* [YOUR GOAL]:
A word-for-word copy of the lines from the one holding "The same reaction" through the final line of the records below is the only output asked for.

* [DATA FOR ANALYSIS]:
MNXR157401: Fatty Acid Beta Oxidation (C5->C3), Mitochondrial

Reaction: NADH (MNXM10) + acetyl-CoA (MNXM1104266) + FADH2 (MNXM1105762) + propanoyl-CoA (MNXM1364266) + 3 H(+) (MNXM1) = pentanoyl-CoA (MNXM1104372) + FAD (MNXM1364149) + CoA (MNXM727276) + NAD(+) (MNXM8) + H2O (WATER)
Mass and charge balanced.
Compounds:
- NADH (MNXM10; chebi:57945), C21H27N7O14P2, charge -2, SMILES NC(=O)C1=CN([C@@H]2O[C@H](COP(=O)([O-])OP(=O)([O-])OC[C@H]3O[C@@H](N4C=NC5=C4N=CN=C5N)[C@H](O)[C@@H]3O)[C@@H](O)[C@H]2O)C=CC1
- acetyl-CoA (MNXM1104266; chebi:57288), C23H34N7O17P3S, charge -4, SMILES CC(=O)SCCNC(=O)CCNC(=O)[C@H](O)C(C)(C)COP(=O)([O-])OP(=O)([O-])OC[C@H]1O[C@@H](N2C=NC3=C2N=CN=C3N)[C@H](O)[C@@H]1OP(=O)([O-])[O-]
- FADH2 (MNXM1105762; chebi:58307), C27H33N9O15P2, charge -2, SMILES CC1=CC2=C(C=C1C)N(C[C@H](O)[C@H](O)[C@H](O)COP(=O)([O-])OP(=O)([O-])OC[C@H]1O[C@@H](N3C=NC4=C3N=CN=C4N)[C@H](O)[C@@H]1O)C1=C(N2)C(=O)NC(=O)N1
- propanoyl-CoA (MNXM1364266; chebi:57392), C24H36N7O17P3S, charge -4, SMILES CCC(=O)SCCNC(=O)CCNC(=O)[C@H](O)C(C)(C)COP(=O)([O-])OP(=O)([O-])OC[C@H]1O[C@@H](N2C=NC3=C2N=CN=C3N)[C@H](O)[C@@H]1OP(=O)([O-])[O-]
- H(+) (MNXM1; mnx:PROTON), H, charge 1, SMILES [H+]
- pentanoyl-CoA (MNXM1104372; chebi:57389), C26H40N7O17P3S, charge -4, SMILES CCCCC(=O)SCCNC(=O)CCNC(=O)[C@H](O)C(C)(C)COP(=O)([O-])OP(=O)([O-])OC[C@H]1O[C@@H](N2C=NC3=C2N=CN=C3N)[C@H](O)[C@@H]1OP(=O)([O-])[O-]
- FAD (MNXM1364149; chebi:57692), C27H33N9O15P2, charge 0, SMILES CC1=CC2=C(C=C1C)N(C[C@H](O)[C@H](O)[C@H](O)COP(=O)(O)OP(=O)(O)OC[C@H]1O[C@@H](N3C=NC4=C3N=CN=C4N)[C@H](O)[C@@H]1O)C1=NC(=O)NC(=O)C1=N2
- CoA (MNXM727276; chebi:57287), C21H32N7O16P3S, charge -4, SMILES CC(C)(COP(=O)([O-])OP(=O)([O-])OC[C@H]1O[C@@H](N2C=NC3=C2N=CN=C3N)[C@H](O)[C@@H]1OP(=O)([O-])[O-])[C@@H](O)C(=O)NCCC(=O)NCCS
- NAD(+) (MNXM8; chebi:57540), C21H26N7O14P2, charge -1, SMILES NC(=O)C1=CC=C[N+]([C@@H]2O[C@H](COP(=O)([O-])OP(=O)([O-])OC[C@H]3O[C@@H](N4C=NC5=C4N=CN=C5N)[C@H](O)[C@@H]3O)[C@@H](O)[C@H]2O)=C1
- H2O (WATER; mnx:WATER), H2O, charge 0, SMILES [H]O[H]

The same reaction in each source database:
- BiGG FAOXC5C3x (Fatty Acid Beta Oxidation (C5->C3), Mitochondrial): Acetyl-CoA + Flavin adenine dinucleotide reduced + H+ + Nicotinamide adenine dinucleotide - reduced + Propanoyl-CoA = Coenzyme A + Flavin adenine dinucleotide oxidized + H2O H2O + Nicotinamide adenine dinucleotide + Pentanoyl Coenzyme A
- VMH FAOXC5C3x: Water + Nicotinamide adenine dinucleotide + Coenzyme A + Flavin adenine dinucleotide oxidized + pentanoylcoa => h + Nicotinamide adenine dinucleotide - reduced + Acetyl-CoA + Propanoyl-CoA + Flavin adenine dinucleotide reduced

* [SOLUTION]:
The same reaction in each source database:
- BiGG FAOXC5C3x (Fatty Acid Beta Oxidation (C5->C3), Mitochondrial): Acetyl-CoA + Flavin adenine dinucleotide reduced + H+ + Nicotinamide adenine dinucleotide - reduced + Propanoyl-CoA = Coenzyme A + Flavin adenine dinucleotide oxidized + H2O H2O + Nicotinamide adenine dinucleotide + Pentanoyl Coenzyme A
- VMH FAOXC5C3x: Water + Nicotinamide adenine dinucleotide + Coenzyme A + Flavin adenine dinucleotide oxidized + pentanoylcoa => h + Nicotinamide adenine dinucleotide - reduced + Acetyl-CoA + Propanoyl-CoA + Flavin adenine dinucleotide reduced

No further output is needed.